Silva dedica-se a identificar o ponto da torra de café mais saudável, a fim de garantir um equilíbrio entre o sabor apreciado pelo consumidor e a manutenção dos aspectos funcionais benéficos à saúde. Em conjunto com o grupo de pesquisa do Conselho Nacional de Desenvolvimento Científico e Tecnológico (CNPq) Compostos Bioativos, Nutrição e Saúde, liderado pelo professor Anderson Junger Teodoro, da Universidade Federal do Estado do Rio de Janeiro (UniRio), Silva iniciou alguns estudos para identificar as melhores condições de torra do café para a extração de compostos funcionais, voltados ao tratamento de células cancerígenas. Os estudos clínicos in vivo (células de câncer de próstata e/ou mama) começam em 2017.

O pesquisador também busca formas de reduzir contaminantes e substâncias não nutricionais presentes nos grãos de café, como micotoxinas, substâncias químicas tóxicas produzidas por fungos, e, principalmente, a acrilamida, substância potencialmente cancerígena, formada naturalmente em processos de aquecimento.

Junta-se a ele nesse esforço a pesquisadora Leda Gottschalk, do Laboratório de Bioprocessos da Embrapa Agroindústria de Alimentos. Sua pesquisa buscou analisar em escala laboratorial o uso da enzima asparaginase. Essa enzima, geralmente produzida por leveduras, é aplicada nas indústrias farmacêutica e de alimentos, justamente para minimizar a formação de acrilamida. No caso, para diminuir sua formação durante o processamento dos grãos de cafés arábica e robusta.

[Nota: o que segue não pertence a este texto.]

Riboflavin biosynthesis, plants and bacteria, GTP => riboflavin/FMN/FAD (module M00125, complete in this genome)
Step 1: GTP <=> 2,5-Diamino-6-(5-phospho-D-ribosylamino)pyrimidin-4(3H)-one. GTP + 4 H2O <=> Formate + 2,5-Diamino-6-(5-phospho-D-ribosylamino)pyrimidin-4(3H)-one + 2 Orthophosphate (R00425, EC 3.5.4.25). Catalysed by GTP cyclohydrolase II: Shew_2446; 3,4-dihydroxy 2-butanone 4-phosphate synthase / GTP cyclohydrolase II: Shew_1189.
Step 2: 2,5-Diamino-6-(5-phospho-D-ribosylamino)pyrimidin-4(3H)-one <=> 5-Amino-6-(5'-phosphoribosylamino)uracil. 2,5-Diamino-6-(5-phospho-D-ribosylamino)pyrimidin-4(3H)-one + H2O <=> 5-Amino-6-(5'-phosphoribosylamino)uracil + Ammonia (R03459, EC 3.5.4.26). Catalysed by diaminohydroxyphosphoribosylaminopyrimidine deaminase / 5-amino-6-(5-phosphoribosylamino)uracil reductase: Shew_1187, Shew_1306.
Step 3: 5-Amino-6-(5'-phosphoribosylamino)uracil <=> 5-Amino-6-(5'-phospho-D-ribitylamino)uracil. 5-Amino-6-(5'-phospho-D-ribitylamino)uracil + NADP+ <=> 5-Amino-6-(5'-phosphoribosylamino)uracil + NADPH + H+ (R03458, EC 1.1.1.193). Catalysed by diaminohydroxyphosphoribosylaminopyrimidine deaminase / 5-amino-6-(5-phosphoribosylamino)uracil reductase: Shew_1187, Shew_1306.
Step 4: 5-Amino-6-(5'-phospho-D-ribitylamino)uracil <=> 5-Amino-6-(1-D-ribitylamino)uracil. 5-Amino-6-(5'-phospho-D-ribitylamino)uracil + H2O <=> 5-Amino-6-(1-D-ribitylamino)uracil + Orthophosphate (R07280, EC 3.1.3.104). Catalysed by FMN hydrolase / 5-amino-6-(5-phospho-D-ribitylamino)uracil phosphatase: Shew_0326.
Step 5: New starting compound: D-Ribulose 5-phosphate <=> L-3,4-Dihydroxybutan-2-one 4-phosphate. D-Ribulose 5-phosphate <=> L-3,4-Dihydroxybutan-2-one 4-phosphate + Formate (R07281, EC 4.1.99.12). Catalysed by 3,4-dihydroxy 2-butanone 4-phosphate synthase: Shew_0040; 3,4-dihydroxy 2-butanone 4-phosphate synthase / GTP cyclohydrolase II: Shew_1189.
Step 6: 5-Amino-6-(1-D-ribitylamino)uracil + L-3,4-Dihydroxybutan-2-one 4-phosphate <=> 6,7-Dimethyl-8-(D-ribityl)lumazine. 5-Amino-6-(1-D-ribitylamino)uracil + L-3,4-Dihydroxybutan-2-one 4-phosphate <=> 6,7-Dimethyl-8-(D-ribityl)lumazine + 2 H2O + Orthophosphate (R04457, EC 2.5.1.78). Catalysed by 6,7-dimethyl-8-ribityllumazine synthase: Shew_1190.
Step 7: 6,7-Dimethyl-8-(D-ribityl)lumazine <=> Riboflavin. 2 6,7-Dimethyl-8-(D-ribityl)lumazine <=> Riboflavin + 5-Amino-6-(1-D-ribitylamino)uracil (R00066, EC 2.5.1.9). Catalysed by riboflavin synthase: Shew_1188, Shew_2036.
Step 8: Riboflavin <=> FMN. ATP + Riboflavin <=> ADP + FMN (R00549, EC 2.7.1.26). Catalysed by riboflavin kinase / FMN adenylyltransferase: Shew_1098.
Step 9: FMN <=> FAD. ATP + FMN <=> Diphosphate + FAD (R00161, EC 2.7.7.2). Catalysed by riboflavin kinase / FMN adenylyltransferase: Shew_1098.

Menaquinone biosynthesis, chorismate (+ polyprenyl-PP) => menaquinol (module M00116, complete in this genome)
Step 1: Chorismate <=> Isochorismate (R01717, EC 5.4.4.2). Catalysed by menaquinone-specific isochorismate synthase: Shew_3677.
Step 2: Isochorismate <=> 2-Succinyl-5-enolpyruvyl-6-hydroxy-3-cyclohexene-1-carboxylate. Isochorismate + 2-Oxoglutarate <=> 2-Succinyl-5-enolpyruvyl-6-hydroxy-3-cyclohexene-1-carboxylate + CO2 (R08165, EC 2.2.1.9). Catalysed by 2-succinyl-5-enolpyruvyl-6-hydroxy-3-cyclohexene-1-carboxylate synthase: Shew_1408, Shew_3599.
Step 3: 2-Succinyl-5-enolpyruvyl-6-hydroxy-3-cyclohexene-1-carboxylate <=> (1R,6R)-6-Hydroxy-2-succinylcyclohexa-2,4-diene-1-carboxylate. 2-Succinyl-5-enolpyruvyl-6-hydroxy-3-cyclohexene-1-carboxylate <=> (1R,6R)-6-Hydroxy-2-succinylcyclohexa-2,4-diene-1-carboxylate + Pyruvate (R08166, EC 4.2.99.20). Catalysed by 2-succinyl-6-hydroxy-2,4-cyclohexadiene-1-carboxylate synthase: Shew_3600.
Step 4: (1R,6R)-6-Hydroxy-2-succinylcyclohexa-2,4-diene-1-carboxylate <=> 2-Succinylbenzoate. 2-Succinylbenzoate + H2O <=> (1R,6R)-6-Hydroxy-2-succinylcyclohexa-2,4-diene-1-carboxylate (R04031, EC 4.2.1.113). Catalysed by o-succinylbenzoate synthase: Shew_3601.
Step 5: 2-Succinylbenzoate <=> 2-Succinylbenzoyl-CoA. ATP + 2-Succinylbenzoate + CoA <=> AMP + Diphosphate + 2-Succinylbenzoyl-CoA (R04030, EC 6.2.1.26). Catalysed by o-succinylbenzoate---CoA ligase: Shew_3602.
Step 6: 2-Succinylbenzoyl-CoA <=> 1,4-Dihydroxy-2-naphthoyl-CoA. 2-Succinylbenzoyl-CoA <=> 1,4-Dihydroxy-2-naphthoyl-CoA + H2O (R07263, EC 4.1.3.36). Catalysed by naphthoate synthase: Shew_3814.
Step 7: 1,4-Dihydroxy-2-naphthoyl-CoA <=> 1,4-Dihydroxy-2-naphthoate. 1,4-Dihydroxy-2-naphthoyl-CoA + H2O <=> 1,4-Dihydroxy-2-naphthoate + CoA (R07262, EC 3.1.2.28). Catalysed by 1,4-dihydroxy-2-naphthoyl-CoA hydrolase: Shew_3192.
Step 8: 1,4-Dihydroxy-2-naphthoate + all-trans-Polyprenyl diphosphate <=> Demethylmenaquinol. all-trans-Polyprenyl diphosphate + 1,4-Dihydroxy-2-naphthoate <=> Demethylmenaquinol + Diphosphate + CO2 (R10757, EC 2.5.1.74). Catalysed by 1,4-dihydroxy-2-naphthoate polyprenyltransferase: Shew_2558.
Step 9: Demethylmenaquinol <=> Menaquinol. Demethylmenaquinol + S-Adenosyl-L-methionine <=> Menaquinol + S-Adenosyl-L-homocysteine (R09736, EC 2.1.1.163). Catalysed by demethylmenaquinone methyltransferase / 2-methoxy-6-polyprenyl-1,4-benzoquinol methylase: Shew_3373.

Ubiquinone biosynthesis, prokaryotes, chorismate (+ polyprenyl-PP) => ubiquinol (module M00117, complete in this genome)
Step 1: Chorismate <=> 4-Hydroxybenzoate. 4-Hydroxybenzoate + Pyruvate <=> Chorismate (R01302, EC 4.1.3.40). Catalysed by chorismate lyase: Shew_3743.
Step 2: 4-Hydroxybenzoate + all-trans-Polyprenyl diphosphate <=> 4-Hydroxy-3-polyprenylbenzoate. all-trans-Polyprenyl diphosphate + 4-Hydroxybenzoate <=> 4-Hydroxy-3-polyprenylbenzoate + Diphosphate (R05000, EC 2.5.1.39). Catalysed by 4-hydroxybenzoate polyprenyltransferase: Shew_3384.
Step 3: 4-Hydroxy-3-polyprenylbenzoate <=> 2-Polyprenylphenol. 2-Polyprenylphenol + CO2 <=> 4-Hydroxy-3-polyprenylbenzoate (R04985, EC 4.1.1.98). Catalysed by 4-hydroxy-3-polyprenylbenzoate decarboxylase: Shew_0360; flavin prenyltransferase: Shew_3143.
Step 4: 2-Polyprenylphenol <=> 2-Polyprenyl-6-hydroxyphenol. 2-Polyprenylphenol + NADPH + H+ + Oxygen <=> 2-Polyprenyl-6-hydroxyphenol + NADP+ + H2O (R08768, EC 1.14.13.240). Catalysed by 2-polyprenylphenol 6-hydroxylase: Shew_3065.
Step 5: 2-Polyprenyl-6-hydroxyphenol <=> 2-Polyprenyl-6-methoxyphenol. 2-Polyprenyl-6-hydroxyphenol + S-Adenosyl-L-methionine <=> 2-Polyprenyl-6-methoxyphenol + S-Adenosyl-L-homocysteine (R08769, EC 2.1.1.222). Catalysed by 2-polyprenyl-6-hydroxyphenyl methylase / 3-demethylubiquinone-9 3-methyltransferase: Shew_1948, Shew_3858.
Step 6: 2-Polyprenyl-6-methoxyphenol <=> 2-Methoxy-6-all-trans-polyprenyl-1,4-benzoquinol. 2-Polyprenyl-6-methoxyphenol + Oxygen <=> 2-Methoxy-6-all-trans-polyprenyl-1,4-benzoquinol + H2O (R12658, EC 1.14.13.-). Catalysed by 2-octaprenyl-6-methoxyphenol hydroxylase: Shew_3066.
Step 7: 2-Methoxy-6-all-trans-polyprenyl-1,4-benzoquinol <=> 5-Methoxy-2-methyl-3-(all-trans-polyprenyl)benzene-1,4-diol. S-Adenosyl-L-methionine + 2-Methoxy-6-all-trans-polyprenyl-1,4-benzoquinol <=> S-Adenosyl-L-homocysteine + 5-Methoxy-2-methyl-3-(all-trans-polyprenyl)benzene-1,4-diol (R09737, EC 2.1.1.201). Catalysed by demethylmenaquinone methyltransferase / 2-methoxy-6-polyprenyl-1,4-benzoquinol methylase: Shew_3373.
Step 8: 5-Methoxy-2-methyl-3-(all-trans-polyprenyl)benzene-1,4-diol <=> 3-Demethylubiquinol. 5-Methoxy-2-methyl-3-(all-trans-polyprenyl)benzene-1,4-diol + Reduced acceptor + Oxygen <=> 3-Demethylubiquinol + Acceptor + H2O (R12067, EC 1.14.99.60). Catalysed by 3-demethoxyubiquinol 3-hydroxylase: Shew_2921.
Step 9: 3-Demethylubiquinol <=> Ubiquinol. S-Adenosyl-L-methionine + 3-Demethylubiquinol <=> S-Adenosyl-L-homocysteine + Ubiquinol (R12657, EC 2.1.1.64). Catalysed by 2-polyprenyl-6-hydroxyphenyl methylase / 3-demethylubiquinone-9 3-methyltransferase: Shew_1948, Shew_3858.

“É consenso científico que a principal via de formação de acrilamida em alimentos é a reação de Maillard, iniciada pela reação do aminoácido asparagina e carboidratos em processos de aquecimento. Portanto, a asparagina, considerada um dos precursores-chave no mecanismo de formação da acrilamida, pode ser removida pela ação da enzima asparaginase. Os resultados iniciais desse tratamento enzimático foram bastante promissores”, conta Leda. A vantagem do uso de enzimas nesse processo é a preservação das propriedades sensoriais do café, como aroma e sabor, tão apreciadas pelos consumidores.

Por outro lado, a torra do café também produz substâncias bioativas como a niancina (vitamina B3) e as melanoidinas, que atuam no metabolismo energético celular, na prevenção de doenças específicas e na reparação do DNA. Dessa forma, acredita-se que as substâncias benéficas à saúde presentes no café, mesmo após a torra, podem contrabalançar a possível formação de substâncias tóxicas e/ou cancerígenas.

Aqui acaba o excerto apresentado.